═════ Dataset section ═════

ALDH1A3 (Homo sapiens): relations recorded in Comparative Toxicogenomics Database
Pathway Commons computed the links between genes from records about chemicals. Many just mean that two genes share a chemical or a treatment in the cited papers.

ALDH1A3 catalyses a step that precedes the step catalysed by CYP1A1 [PMID 10874126, 16207763, 16836633, 17473173, 17526768, 18831967 and 1 more]; CYP26A1 [PMID 12091498, 16207763, 16836633, 17460545, 17473173, 17526768 and 3 more]; CYP2C8 [PMID 10874126, 16207763, 16836633, 17473173, 17526768, 18831967 and 1 more]; CYP2C9 [PMID 10874126, 16207763, 16836633, 17473173, 17526768, 18831967 and 1 more]; CYP3A4 [PMID 10874126, 16207763, 16836633, 17473173, 17526768, 18831967 and 1 more].
ALDH1A3 changes the state of AKR1C3 [PMID 16207763, 16836633, 17473173, 17526768, 18831967, 21138835 and 1 more]; ALB [PMID 16207763, 16569428, 16608438, 16836633, 17184834, 17217919 and 4 more]; AMBP [PMID 16207763, 16461020, 16836633, 17473173, 17526768, 18831967 and 1 more]; ANGPT2 [PMID 16207763, 16836633, 17170094, 17473173, 17526768, 18831967 and 1 more]; APOA2 [PMID 8668150, 16207763, 16836633, 17473173, 17526768, 18831967 and 1 more]; APOD [PMID 16207763, 16836633, 17473173, 17526768, 18831967, 21138835 and 1 more]; APP [PMID 16207763, 16836633, 17199430, 17473173, 17526768, 18831967 and 2 more]; AREG [PMID 16207763, 16836633, 17473173, 17526768, 17763283, 18831967 and 1 more]; ATG12 [PMID 16207763, 16836633, 17473173, 17526768, 18831967, 21138835 and 1 more]; ATG5 [PMID 16207763, 16836633, 17473173, 17526768, 18831967, 21138835 and 1 more]; BAX [PMID 16207763, 16242776, 16836633, 17473173, 17526768, 18831967 and 1 more]; BID [PMID 16207763, 16836633, 17473173, 17526768, 18098270, 18831967 and 1 more]; BTG2 [PMID 16207763, 16782888, 16836633, 17473173, 17526768, 18831967 and 1 more]; CAMK2G [PMID 16207763, 16836633, 17431504, 17473173, 17526768, 18831967 and 1 more]; CASP3 [PMID 15703382, 16135400, 16207763, 16242776, 16291826, 16568081 and 13 more]; CASP7 [PMID 16166294, 16207763, 16836633, 17473173, 17526768, 18831967 and 1 more]; CASP8 [PMID 16135400, 16207763, 16242776, 16836633, 17473173, 17526768 and 3 more]; CASP9 [PMID 16166294, 16207763, 16826196, 16836633, 17387344, 17473173 and 4 more]; CCNA2 [PMID 12012012, 16207763, 16836633, 17473173, 17526768, 18831967 and 1 more]; CCNE1 [PMID 16207763, 16765349, 16766008, 16836633, 17473173, 17526768 and 2 more]; CCNH [PMID 16207763, 16836633, 16935935, 17473173, 17526768, 18831967 and 1 more]; CD1D [PMID 16207763, 16836633, 17392484, 17473173, 17526768, 18831967 and 1 more]; CDK2 [PMID 12012012, 16207763, 16765349, 16766008, 16836633, 17473173 and 3 more]; CEBPA [PMID 16207763, 16226872, 16325577, 16608438, 16836633, 17473173 and 3 more]; CEBPB [PMID 16207763, 16352814, 16836633, 17473173, 17526768, 17656649 and 3 more].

═════

→ What to produce
Reproduce verbatim only this range: the first line of the material through the line that contains "ALDH1A3 catalyses a", inclusive.

→ Solution below
ALDH1A3 (Homo sapiens): relations recorded in Comparative Toxicogenomics Database
Pathway Commons computed the links between genes from records about chemicals. Many just mean that two genes share a chemical or a treatment in the cited papers.

ALDH1A3 catalyses a step that precedes the step catalysed by CYP1A1 [PMID 10874126, 16207763, 16836633, 17473173, 17526768, 18831967 and 1 more]; CYP26A1 [PMID 12091498, 16207763, 16836633, 17460545, 17473173, 17526768 and 3 more]; CYP2C8 [PMID 10874126, 16207763, 16836633, 17473173, 17526768, 18831967 and 1 more]; CYP2C9 [PMID 10874126, 16207763, 16836633, 17473173, 17526768, 18831967 and 1 more]; CYP3A4 [PMID 10874126, 16207763, 16836633, 17473173, 17526768, 18831967 and 1 more].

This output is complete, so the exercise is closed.